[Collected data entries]
= Beginning of Section =
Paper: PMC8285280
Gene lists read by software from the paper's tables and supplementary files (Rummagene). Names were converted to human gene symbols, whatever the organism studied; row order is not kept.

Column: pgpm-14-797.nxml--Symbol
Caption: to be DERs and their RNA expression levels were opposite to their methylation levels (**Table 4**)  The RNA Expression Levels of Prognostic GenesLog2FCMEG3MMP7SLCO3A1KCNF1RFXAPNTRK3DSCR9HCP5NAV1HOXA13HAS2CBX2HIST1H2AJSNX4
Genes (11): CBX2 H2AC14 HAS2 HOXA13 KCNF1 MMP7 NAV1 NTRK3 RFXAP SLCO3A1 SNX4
= End of Section =
= Beginning of Section =
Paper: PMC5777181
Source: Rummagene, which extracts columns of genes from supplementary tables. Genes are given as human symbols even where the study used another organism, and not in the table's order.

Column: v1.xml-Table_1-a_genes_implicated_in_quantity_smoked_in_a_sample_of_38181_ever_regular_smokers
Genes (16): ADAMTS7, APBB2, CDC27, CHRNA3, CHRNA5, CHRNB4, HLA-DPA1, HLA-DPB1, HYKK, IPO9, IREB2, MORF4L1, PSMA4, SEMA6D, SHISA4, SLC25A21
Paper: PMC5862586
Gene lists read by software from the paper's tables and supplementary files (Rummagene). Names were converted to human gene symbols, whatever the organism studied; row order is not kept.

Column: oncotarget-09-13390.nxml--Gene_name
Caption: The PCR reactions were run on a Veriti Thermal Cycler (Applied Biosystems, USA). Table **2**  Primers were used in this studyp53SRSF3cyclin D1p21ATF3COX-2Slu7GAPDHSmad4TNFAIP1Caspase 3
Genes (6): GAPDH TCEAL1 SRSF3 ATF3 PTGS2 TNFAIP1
= End of Section =
ASSIGNED TASK → Wherever the string "nxml" appears in the data above, report the whole line.

ANSWER SECTION →
Column: pgpm-14-797.nxml--Symbol
Column: oncotarget-09-13390.nxml--Gene_name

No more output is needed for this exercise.